Dans une présentation claire, Jacqueline d’Ussel introduit le lecteur dans le mystère trinitaire, elle l’appelle à vivre dans l’intimité du Christ, tout en se laissant émonder par le Père et vivifier par l’Esprit. Ce qui apparaît au lecteur moderne comme des vertus démodées et rebutantes devient un chemin d’amour amoureux. Si l’apôtre s’offre à la grâce, celle-ci surabonde. L’apôtre vit alors à l’intime maints paradoxes : l’obéissance peut paraître coûteuse, mais elle est suave en ce qu’elle conduit à la joie du « oui » ; la désappropriation, un peu rude, mais elle est le signe de la découverte d’un trésor qui emplit le cœur, en faisant connaître la « joie de la libéralité divine » ; la solitude, une souffrance, mais elle est la certitude d’un amour unique, celle d’un Dieu « jaloux » qui comble sa créature et qui l’ouvre sur tous.

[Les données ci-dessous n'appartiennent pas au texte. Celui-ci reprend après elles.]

Propanoate degradation in Niabella ginsenosidivorans

Class: Organic acid metabolism. Proteins placed by automatic annotation (unreviewed entries).

Member: methylisocitrate lyase (EC 4.1.3.30). Genes: prpB (A8C56_18780, A0A1A9I6S2)
  (2S,3R)-3-hydroxybutane-1,2,3-tricarboxylate = pyruvate + succinate [RHEA:16809]
Propanoate degradation in Pseudomonas multiresinivorans

Class: Organic acid metabolism. Proteins placed by automatic annotation (unreviewed entries).

Member: aconitate hydratase (EC 4.2.1.3); 2-methylisocitrate dehydratase (EC 4.2.1.99). Genes: acnB (G4G71_22495, A0A7Z3GRR6)
  citrate = D-threo-isocitrate [RHEA:10336]
  (2S,3R)-3-hydroxybutane-1,2,3-tricarboxylate = 2-methyl-cis-aconitate + H2O [RHEA:17941]
Member: methylisocitrate lyase (EC 4.1.3.30). Genes: prpB (G4G71_28190, A0A7Z3BR90)
  (2S,3R)-3-hydroxybutane-1,2,3-tricarboxylate = pyruvate + succinate [RHEA:16809]
Organism: Stenotrophomonas chelatiphaga. Proteins placed by automatic annotation (unreviewed entries).

Member: aconitate hydratase (EC 4.2.1.3); 2-methylisocitrate dehydratase (EC 4.2.1.99). Genes: ABB28_16880 (A0A0R0CNM2)
  citrate = D-threo-isocitrate [RHEA:10336]
  (2S,3R)-3-hydroxybutane-1,2,3-tricarboxylate = 2-methyl-cis-aconitate + H2O [RHEA:17941]
Member: methylisocitrate lyase (EC 4.1.3.30). Genes: prpB (ABB28_11355, A0A0R0CVC3)
  (2S,3R)-3-hydroxybutane-1,2,3-tricarboxylate = pyruvate + succinate [RHEA:16809]

Pathway: propanoate degradation (organic acid metabolism) in Stenotrophomonas chelatiphaga.
Propanoate degradation in Legionella lansingensis

Class: Organic acid metabolism. Proteins placed by automatic annotation (unreviewed entries).

Member: methylisocitrate lyase (EC 4.1.3.30). Genes: prpB (Llan_2032, A0A0W0VJ40)
  (2S,3R)-3-hydroxybutane-1,2,3-tricarboxylate = pyruvate + succinate [RHEA:16809]
Member: 2-methylcitrate dehydratase (EC 4.2.1.79). Genes: prpD (Llan_2030, A0A0W0VJ16)
  (2S,3S)-2-methylcitrate = 2-methyl-cis-aconitate + H2O [RHEA:17725]
Propanoate degradation in Brenneria rubrifaciens

Class: Organic acid metabolism. Proteins placed by automatic annotation (unreviewed entries).

Member: aconitate hydratase (EC 4.2.1.3); 2-methylisocitrate dehydratase (EC 4.2.1.99). Genes: acnB (EH207_13995, A0A4P8QT37)
  citrate = D-threo-isocitrate [RHEA:10336]
  (2S,3R)-3-hydroxybutane-1,2,3-tricarboxylate = 2-methyl-cis-aconitate + H2O [RHEA:17941]
Propanoate degradation in Proteus myxofaciens ATCC 19692

Class: Organic acid metabolism. Proteins placed by automatic annotation (unreviewed entries).

Member: aconitate hydratase (EC 4.2.1.3); 2-methylisocitrate dehydratase (EC 4.2.1.99). Genes: M983_0888 (A0A198GDD4)
  citrate = D-threo-isocitrate [RHEA:10336]
  (2S,3R)-3-hydroxybutane-1,2,3-tricarboxylate = 2-methyl-cis-aconitate + H2O [RHEA:17941]
SHTN1
Organism: Homo sapiens

Predicted complexes listed under this subunit:
1. SHTN1, KIF20B [hu.MAP3]
2. SHTN1, CCDC89, KIF20B [hu.MAP3]
3. SHTN1, CFAP141, KIF20B [hu.MAP3]
4. SHTN1, TPTE2, CCDC89, KIF20B, CEP44 [hu.MAP3]
EMBL GEMs Pseudoalteromonas phenolica KCTC 12086: Glycolysis / Gluconeogenesis
Organism: Pseudoalteromonas phenolica KCTC 12086
21 reactions and 24 genes.
The model file names no subsystems; reactions are grouped by the subsystem or pathway that their identifiers have in BiGG, VMH, KEGG or MetaCyc.

- D-Glycerate 2-phosphate ⇌ H2O + Phosphoenolpyruvate in the cytosol. Enolase (EC 4.2.1.11), encoded by WP_058030293.1.
- ADP + H+ + Phosphoenolpyruvate → ATP + Pyruvate in the cytosol. Pyruvate kinase (EC 2.7.1.40), encoded by WP_058029843.1 or WP_058030129.1.
- Coenzyme A + Nicotinamide adenine dinucleotide + Pyruvate → Acetyl-CoA + CO2 + Nicotinamide adenine dinucleotide - reduced in the cytosol. Pyruvate dehydrogenase (EC 2.3.1.12), encoded by WP_058030663.1 and WP_058030664.1 and WP_058030665.1.
- ATP + H2O + Pyruvate → AMP + 2 H+ + Phosphoenolpyruvate + Phosphate in the cytosol. Phosphoenolpyruvate synthase (EC 2.7.9.2), encoded by WP_058032535.1.
- Beta D glucose 6 phosphate ⇌ D-Fructose 6-phosphate in the cytosol. Glucose 6 phosphate isomerase (EC 5.3.1.9), no gene assigned.
- D-Fructose 6-phosphate ⇌ Dihydroxyacetone + Glyceraldehyde 3-phosphate in the cytosol. Fructose 6-phosphate aldolase (EC 4.1.2), no gene assigned.
- D-Fructose 1,6-bisphosphate ⇌ Dihydroxyacetone phosphate + Glyceraldehyde 3-phosphate in the cytosol. Fructose-bisphosphate aldolase (EC 4.1.2.13), encoded by WP_058028826.1.
- Dihydroxyacetone phosphate ⇌ Glyceraldehyde 3-phosphate in the cytosol. Triose-phosphate isomerase (EC 5.3.1.1), encoded by WP_058029558.1.
- Glyceraldehyde 3-phosphate + Nicotinamide adenine dinucleotide + Phosphate ⇌ 3-Phospho-D-glyceroyl phosphate + H+ + Nicotinamide adenine dinucleotide - reduced in the cytosol. Glyceraldehyde-3-phosphate dehydrogenase (EC 1.2.1.59), encoded by WP_058029496.1 or WP_058029902.1 or WP_058030042.1.
- 3-Phospho-D-glyceroyl phosphate + H+ + Nicotinamide adenine dinucleotide phosphate - reduced → Glyceraldehyde 3-phosphate + Nicotinamide adenine dinucleotide phosphate + Phosphate in the cytosol. Glyceraldehyde-3-phosphate dehydrogenase (NAD(P)+) (phosphorylating) (EC 1.2.1.59), encoded by WP_058029902.1.
- 3-Phospho-D-glycerate + ATP ⇌ 3-Phospho-D-glyceroyl phosphate + ADP in the cytosol. Phosphoglycerate kinase (EC 2.7.2.3), encoded by WP_058028825.1.
- ATP + D-Fructose 6-phosphate → ADP + D-Fructose 1,6-bisphosphate + H+ in the cytosol. Phosphofructokinase (EC 2.7.1.11), encoded by WP_058029243.1.
- D-Fructose 1,6-bisphosphate + H2O → D-Fructose 6-phosphate + Phosphate in the cytosol. Fructose-bisphosphatase (EC 3.1.3.11), encoded by WP_058031088.1.
- D-Glucose 6-phosphate ⇌ D-Fructose 6-phosphate in the cytosol. Glucose-6-phosphate isomerase (EC 5.3.1.9), encoded by WP_058029507.1.
- ATP + D-Glucose → ADP + D-Glucose 6-phosphate + H+ in the cytosol. Hexokinase (D-glucose:ATP) (EC 2.7.1.2), encoded by WP_058031902.1.
- D-Glycerate 2-phosphate ⇌ 3-Phospho-D-glycerate in the cytosol. Phosphoglycerate mutase (EC 5.4.2.12), encoded by WP_058028843.1 or WP_058029000.1.
- Glycogen → Branching glycogen in the cytosol. 1,4-alpha-glucan branching enzyme (glycogen -> bglycogen) (EC 2.4.1.18), encoded by WP_058032473.1.
- Branching glycogen → Glycogen in the cytosol. Glycogen debranching enzyme (bglycogen -> glycogen) (EC 2.4.1.18), encoded by WP_058032474.1.
- Glycogen + Phosphate → D-Glucose 1-phosphate in the cytosol. Glycogen phosphorylase, encoded by WP_058032475.1.
- ATP + D-Glucose 1-phosphate + H+ → ADPglucose + Diphosphate in the cytosol. Glucose-1-phosphate adenylyltransferase (EC 2.7.7.27), encoded by WP_058032476.1.
- ADPglucose → ADP + Glycogen + H+ in the cytosol. Glycogen synthase (ADPGlc) (EC 2.4.1.21), encoded by WP_058032477.1.

Genes: WP_058030293.1, WP_058028826.1, WP_058031088.1, WP_058029496.1, WP_058029902.1, WP_058030042.1, WP_058032473.1, WP_058032475.1, WP_058032477.1, WP_058032474.1, WP_058032476.1, WP_058031902.1, WP_058030663.1, WP_058030664.1, WP_058030665.1, WP_058029243.1, WP_058029507.1, WP_058028825.1, WP_058028843.1, WP_058029000.1, WP_058032535.1, WP_058029843.1, WP_058030129.1, WP_058029558.1
Pathway: Benzoate degradation - Jatrophihabitans cynanchi
KEGG pathway jcy00362
Organism: Jatrophihabitans cynanchi (Prokaryotes > Bacteria > Actinomycetota > Jatrophihabitans)
Only part of this genome's gene assignments is listed here.
Class: Metabolism > Xenobiotics biodegradation and metabolism

## Reactions
  2-Oxo-2,3-dihydrofuran-5-acetate => 3-Oxoadipate. 2-Oxo-2,3-dihydrofuran-5-acetate + H2O <=> 3-Oxoadipate (R02991, EC 3.1.1.24). Catalysed by 3-oxoadipate enol-lactonase / 4-carboxymuconolactone decarboxylase: pcaC (M6B22_19315).
  Cyclohexane-1-carboxylate => trans-4-Hydroxycyclohexanecarboxylate. Cyclohexane-1-carboxylate + 2 Reduced ferredoxin + Oxygen + 2 H+ <=> trans-4-Hydroxycyclohexanecarboxylate + 2 Oxidized ferredoxin + H2O (R13327, EC 1.14.15.40). Catalysed by 3-phenylpropionate/trans-cinnamate dioxygenase ferredoxin reductase component: M6B22_05705, M6B22_18595.
  2-Hydroxy-2,4-pentadienoate => 4-Hydroxy-2-oxopentanoate. 2-Hydroxy-2,4-pentadienoate + H2O <=> 4-Hydroxy-2-oxopentanoate (R02601, EC 4.2.1.80). Catalysed by 2-keto-4-pentenoate hydratase: M6B22_02765.
  4-Hydroxy-2-oxopentanoate => Acetaldehyde + Pyruvate. Acetaldehyde + Pyruvate <=> 4-Hydroxy-2-oxopentanoate (R00750, EC 4.1.3.39). Catalysed by 4-hydroxy 2-oxovalerate aldolase: dmpG (M6B22_02775).
  Acetaldehyde <=> Acetyl-CoA. Acetaldehyde + CoA + NAD+ <=> Acetyl-CoA + NADH + H+ (R00228, EC 1.2.1.10). Catalysed by acetaldehyde dehydrogenase: M6B22_02770.
  2-Hydroxymuconate semialdehyde => 2-Hydroxymuconate. 2-Hydroxymuconate semialdehyde + NAD+ + H2O <=> 2-Hydroxymuconate + NADH + H+ (R02762, EC 1.2.1.85). Catalysed by aminomuconate-semialdehyde/2-hydroxymuconate-6-semialdehyde dehydrogenase: M6B22_15190.
  2-Hydroxymuconate <=> gamma-Oxalocrotonate (R03966, EC 5.3.2.6). Catalysed by 4-oxalocrotonate tautomerase: M6B22_14675.
  gamma-Oxalocrotonate => 2-Hydroxy-2,4-pentadienoate. gamma-Oxalocrotonate <=> 2-Hydroxy-2,4-pentadienoate + CO2 (R02602, EC 4.1.1.77). Catalysed by 2-oxo-3-hexenedioate decarboxylase: M6B22_02780.
  3,4-Dihydroxybenzoate => 3-Carboxy-cis,cis-muconate. 3,4-Dihydroxybenzoate + Oxygen <=> 3-Carboxy-cis,cis-muconate (R01631, EC 1.13.11.3). Catalysed by protocatechuate 3,4-dioxygenase, alpha subunit: pcaG (M6B22_19325); protocatechuate 3,4-dioxygenase, beta subunit: pcaH (M6B22_19330).
  3-Carboxy-cis,cis-muconate => 2-Carboxy-2,5-dihydro-5-oxofuran-2-acetate. 2-Carboxy-2,5-dihydro-5-oxofuran-2-acetate <=> 3-Carboxy-cis,cis-muconate (R03307, EC 5.5.1.2). Catalysed by 3-carboxy-cis,cis-muconate cycloisomerase: M6B22_09805, M6B22_19320.
  2-Carboxy-2,5-dihydro-5-oxofuran-2-acetate <=> 2-Oxo-2,3-dihydrofuran-5-acetate. 2-Carboxy-2,5-dihydro-5-oxofuran-2-acetate <=> 2-Oxo-2,3-dihydrofuran-5-acetate + CO2 (R03470, EC 4.1.1.44). Catalysed by 3-oxoadipate enol-lactonase / 4-carboxymuconolactone decarboxylase: pcaC.
  4-Hydroxybenzoate <=> 3,4-Dihydroxybenzoate. 4-Hydroxybenzoate + Oxygen + NADPH + H+ <=> 3,4-Dihydroxybenzoate + NADP+ + H2O (R01298, EC 1.14.13.2). Catalysed by p-hydroxybenzoate 3-monooxygenase: M6B22_19345.
  Benzoyl-CoA => 2,3-Epoxy-2,3-dihydrobenzoyl-CoA. Benzoyl-CoA + NADPH + H+ + Oxygen <=> 2,3-Epoxy-2,3-dihydrobenzoyl-CoA + NADP+ + H2O (R09555, EC 1.14.13.208). Catalysed by benzoyl-CoA 2,3-epoxidase subunit B: boxB (M6B22_14600).
  2,3-Epoxy-2,3-dihydrobenzoyl-CoA => 3,4-Didehydroadipyl-CoA semialdehyde. 2,3-Epoxy-2,3-dihydrobenzoyl-CoA + 2 H2O <=> 3,4-Didehydroadipyl-CoA semialdehyde + Formate (R09556, EC 4.1.2.44). Catalysed by benzoyl-CoA-dihydrodiol lyase: boxC (M6B22_14595).
  3-Hydroxypimeloyl-CoA => 3-Oxopimeloyl-CoA. 3-Hydroxypimeloyl-CoA + NAD+ <=> 3-Oxopimeloyl-CoA + NADH + H+ (R05305, EC 1.1.1.35). Catalysed by 3-hydroxyacyl-CoA dehydrogenase / enoyl-CoA hydratase / 3-hydroxybutyryl-CoA epimerase: M6B22_03430.
  Glutaryl-CoA => Crotonoyl-CoA. Glutaryl-CoA + Electron-transferring flavoprotein <=> Crotonoyl-CoA + Reduced electron-transferring flavoprotein + CO2 (R02488, EC 1.3.8.6). Catalysed by glutaryl-CoA dehydrogenase: M6B22_09555, M6B22_11310, M6B22_19835.
  Crotonoyl-CoA => (S)-3-Hydroxybutanoyl-CoA. (S)-3-Hydroxybutanoyl-CoA <=> Crotonoyl-CoA + H2O (R03026, EC 4.2.1.17). Catalysed by enoyl-CoA hydratase: M6B22_03960, M6B22_16265; 3-hydroxyacyl-CoA dehydrogenase / enoyl-CoA hydratase / 3-hydroxybutyryl-CoA epimerase: M6B22_03430.
  (S)-3-Hydroxybutanoyl-CoA => Acetoacetyl-CoA. (S)-3-Hydroxybutanoyl-CoA + NADP+ <=> Acetoacetyl-CoA + NADPH + H+ (R01976, EC 1.1.1.157). Catalysed by 3-hydroxybutyryl-CoA dehydrogenase: M6B22_06380, M6B22_06385, M6B22_19780.
  Acetoacetyl-CoA => Acetyl-CoA. 2 Acetyl-CoA <=> CoA + Acetoacetyl-CoA (R00238, EC 2.3.1.9). Catalysed by acetyl-CoA C-acetyltransferase: M6B22_03425, M6B22_11770, M6B22_15570, M6B22_17340, M6B22_17350, M6B22_17760, M6B22_19800, M6B22_21215.
  2,3-Dihydroxybenzoate => 3-Carboxy-2-hydroxymuconate semialdehyde. 2,3-Dihydroxybenzoate + Oxygen <=> 3-Carboxy-2-hydroxymuconate semialdehyde (R01507, EC 1.13.11.14). Catalysed by 2,3-dihydroxy-p-cumate/2,3-dihydroxybenzoate 3,4-dioxygenase: M6B22_10265.
One subsystem of EMBL GEMs Bacillus campisalis SA2 6, a genome-scale metabolic model of Bacillus campisalis SA2 6: 4 reactions and 5 genes.
The model file names no subsystems; reactions are grouped by the subsystem or pathway that their identifiers have in BiGG, VMH, KEGG or MetaCyc.

reaction | equation | compartment | EC | gene rule | PMID
R R  butanediol dehydrogenase | NAD+ + R R 2 3 Butanediol <=> H+ + NADH + R Acetoin | cytosol | 1.1.1.4 | WP_046522864.1 | -
Butyrate kinase | ATP + Butyrate (n-C4:0) => ADP + Butanoyl phosphate | cytosol | 2.7.2.7 | WP_046526402.1 | -
Phosphate butyryltransferase | Butanoyl-CoA + Phosphate <=> CoA + Butanoyl phosphate | cytosol | 2.3.1.19 | WP_046523812.1 or WP_046526400.1 | -
HCO3 equilibration reaction | CO2 + H2O <=> H+ + Bicarbonate | cytosol | 4.2.1.1 | WP_046525637.1 or spontaneous | -

Subsystem: Butanoate metabolism
One subsystem of SRR22360817_bin.21 (ParkinsonLab/Chicken_microbiome), a genome-scale metabolic model of Candidatus Gallimonas intestinavium: 15 reactions and 1 gene.

1. NAD+ phosphohydrolase, EC 3.6.1.23, 3.6.1.9, 3.6.1.19
   H2O + NAD -> 2 H+ + AMP + Nicotinamide ribonucleotide  (cytosol)
   Genes: k141_100173_6461_5106
   KEGG R00103; MetaNetX MNXR101861

2. FAD nucleotidohydrolase, EC 3.6.1.23, 3.6.1.9, 3.6.1.19
   H2O + FAD -> 2 H+ + AMP + FMN  (cytosol)
   Genes: k141_100173_6461_5106
   KEGG R00160; MetaNetX MNXR99209

3. UDP-glucose glucophosphohydrolase, EC 3.6.1.23, 3.6.1.9, 3.6.1.19
   H2O + UDP-glucose -> 2 H+ + UMP + Glucose-1-phosphate  (cytosol)
   Genes: k141_100173_6461_5106
   MetaNetX MNXR105070

4. GTP diphosphohydrolase (diphosphate-forming), EC 3.6.1.23, 3.6.1.9, 3.6.1.19
   H2O + GTP -> 2 H+ + PPi + GMP  (cytosol)
   Genes: k141_100173_6461_5106
   KEGG R00426; MetaNetX MNXR102052

5. 3'-phosphoadenylyl-sulfate sulfohydrolase, EC 3.6.1.23, 3.6.1.9, 3.6.1.19
   H2O + 3-phosphoadenylylsulfate -> 2 H+ + Adenosine 3-5-bisphosphate + Sulfate  (cytosol)
   Genes: k141_100173_6461_5106
   KEGG R00507; MetaNetX MNXR102378

6. Uridine triphosphate pyrophosphohydrolase, EC 3.6.1.23, 3.6.1.9, 3.6.1.19
   H2O + UTP -> 2 H+ + PPi + UMP  (cytosol)
   Genes: k141_100173_6461_5106
   KEGG R00662; MetaNetX MNXR102055

7. Inosine 5'-triphosphate pyrophosphohydrolase, EC 3.6.1.23, 3.6.1.9, 3.6.1.19
   H2O + ITP -> 2 H+ + PPi + IMP  (cytosol)
   Genes: k141_100173_6461_5106
   KEGG R00720; MetaNetX MNXR102056

8. 2'-Deoxyguanosine 5'-triphosphate diphosphohydrolase, EC 3.6.1.23, 3.6.1.9, 3.6.1.19
   H2O + dGTP -> 2 H+ + PPi + dGMP  (cytosol)
   Genes: k141_100173_6461_5106
   KEGG R01855; MetaNetX MNXR102049

9. dUTP nucleotidohydrolase, EC 3.6.1.23, 3.6.1.9, 3.6.1.19
   H2O + dUTP -> 2 H+ + PPi + dUMP  (cytosol)
   Genes: k141_100173_6461_5106
   KEGG R02100; MetaNetX MNXR97822

10. XTP pyrophosphohydrolase, EC 3.6.1.23, 3.6.1.9, 3.6.1.19
   H2O + XTP -> 2 H+ + PPi + XMP  (cytosol)
   Genes: k141_100173_6461_5106
   KEGG R02720; MetaNetX MNXR102051

11. Deamino-NAD+ nucleotidohydrolase, EC 3.6.1.23, 3.6.1.9, 3.6.1.19
   H2O + Deamido-NAD -> 2 H+ + AMP + Nicotinate ribonucleotide  (cytosol)
   Genes: k141_100173_6461_5106
   KEGG R03004; MetaNetX MNXR97624

12. Dephospho-CoA nucleotidohydrolase, EC 3.6.1.23, 3.6.1.9, 3.6.1.19
   H2O + Dephospho-CoA -> 2 H+ + AMP + Phosphopantetheine  (cytosol)
   Genes: k141_100173_6461_5106
   KEGG R03036; MetaNetX MNXR97763

13. 2'-Deoxyinosine-5'-triphosphate pyrophosphohydrolase, EC 3.6.1.23, 3.6.1.9, 3.6.1.19
   H2O + dITP -> 2 H+ + PPi + dIMP  (cytosol)
   Genes: k141_100173_6461_5106
   KEGG R03531; MetaNetX MNXR102050

14. Dinucleotide nucleotidohydrolase, EC 3.6.1.23, 3.6.1.9, 3.6.1.19
   H2O + Dinucleotide -> 2 Mononucleotide  (cytosol)
   Genes: k141_100173_6461_5106
   KEGG R00056; MetaNetX MNXR106363

15. inosine triphosphate pyrophosphatase, EC 3.6.1.23, 3.6.1.9, 3.6.1.19
   H2O + 6-Thioinosine-5'-triphosphate -> H+ + PPi + 6-Thioinosine 5'-monophosphate  (cytosol)
   Genes: k141_100173_6461_5106
   KEGG R08243; MetaNetX MNXR111800

Subsystem: pyrimidine deoxyribonucleotides de novo biosynthesis I
Methionine biosynthesis II

Organism: Theobroma cacao
Source: Plant Reactome R-TCA-1119400; GO: L-methionine biosynthetic process (GO:0071265)

Inferred computationally, by protein orthology, from the curated rice pathway; names of forms and residue numbers follow that pathway's proteins.

Parent pathway: Amino acid biosynthesis

Steps, following the curated links (steps without a link are placed after those that make their inputs):

Reaction 1: cystathionine beta-lyase
Reaction: H2O + CYSTA => L-homocysteine + NH3 + PYR
Takes place in: plastid stroma
Catalyst: aminotransferase (LOC_OS11G35040.1) [cytosol]
Where:
  CYSTA = cystathionine
  PYR = pyruvate
  aminotransferase (LOC_OS11G35040.1) = any of Homologues of aminotransferase / tyrosine transaminase, TCM_024360
  Homologues of aminotransferase / tyrosine transaminase = any of TCM_008178, TCM_008169, TCM_031621, TCM_008172
Next: step 2, step 3

Reaction 2: 5-methyltetrahydropteroyltriglutamate--homocysteine S-methyltransferase
Reaction: LHCYS + 5-methyltetrahydropteroyltri-L-glutamate => L-Met + tetrahydropteroyltri-L-glutamate
Takes place in: cytosol
Catalyst: Homologues of 5-methyltetrahydropteroyltriglutamate--homocysteine methyltransferase (LOC_OS12G42876.1), 5-methyltetrahydropteroyltriglutamate-homocysteine S-methyltransferase activity (EC 2.1.1.14)
Where:
  LHCYS = L-homocysteine
  5-methyltetrahydropteroyltri-L-glutamate = 5-methyltetrahydropteroyltri-L-glutamic acid
  L-Met = L-methionine zwitterion
  tetrahydropteroyltri-L-glutamate = tetrahydropteroyltri-L-glutamic acid
  Homologues of 5-methyltetrahydropteroyltriglutamate--homocysteine methyltransferase (LOC_OS12G42876.1) = any of TCM_041152, TCM_025862
Follows, from another pathway: Adenosylhomocysteinase (in S-adenosyl-L-methionine cycle)
Leads on, in another pathway, to: Methionine adenosyltransferase (in Methionine salvage pathway)

Reaction 3: S-methyl-L-methionine+L-homocysteine->L-methionine
Reaction: LHCYS + SMM => L-Met
Takes place in: cytosol
Catalyst: homocysteine S-methyltransferase, S-adenosylmethionine-homocysteine S-methyltransferase activity (EC 2.1.1.10)
Where:
  SMM = S-methyl-L-methionine zwitterion
  homocysteine S-methyltransferase = any of TCM_009906, Homologues of homocysteine S-methyltransferase protein (LOC_OS12G41390.1)
  Homologues of homocysteine S-methyltransferase protein (LOC_OS12G41390.1) = any of TCM_020674, TCM_004302
Follows, from another pathway: Methionine S-methyltransferase (in S-methylmethionine cycle)
Leads on, in another pathway, to: Methionine S-methyltransferase (in S-methylmethionine cycle)

Reaction 4: homoserine kinase
Reaction: homoserine + ATP => O-phospho-L-homoserine + ADP
Takes place in: plastid stroma
Catalyst: TCM_007575 [cytosol], homoserine kinase activity (EC 2.7.1.39)
Where:
  homoserine = L-homoserine
Follows, from another pathway: homoserine dehydrogenase (in Homoserine biosynthesis)
Leads on, in another pathway, to: threonine synthase (in Threonine biosynthesis from homoserine)

Reaction 5: homocysteine S-methyltransferase
Reaction: LHCYS + AdoMet => AdoHcy + L-Met
Takes place in: cytosol
Catalyst: homocysteine S-methyltransferase
Where:
  AdoMet = S-adenosyl-L-methionine zwitterion
  AdoHcy = S-adenosyl-L-homocysteine zwitterion

Participating genes (11): TCM_004302, TCM_007575, TCM_008169, TCM_008172, TCM_008178, TCM_009906, TCM_020674, TCM_024360, TCM_025862, TCM_031621, TCM_041152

L’apôtre est toujours investi d’une mission : « L’Amour n’est pas aimé : c’est cela dont nous ne prenons pas notre parti, c’est cela qui brûle nos cœurs. » Parce qu’il déborde d’Amour, l’apôtre s’offre au monde, répand la bonne nouvelle de toutes sortes de manières. La mission apostolique est un « chant à plusieurs voix ». L’une de ces voix s’incarne dans la Communauté Saint-François-Xavier, fondée par Madeleine Daniélou, en 1910. Là se vit l’alliance avec l’Esprit Saint dans le don de soi pour l’éducation des jeunes. Là, des femmes, vivant en communion, cherchent chaque jour à transmettre cette voix de l’Esprit : l’espérance, la liberté, l’approfondissement de la personne, le service d’autrui, la prière.
Celui qui ne veut que feuilleter le livre pourra voyager de pavés en pavés, ces encadrés qui proposent des textes d’auteurs inspirés, selon l’idée de Marguerite Léna qui a travaillé à la mise en forme de l’ouvrage.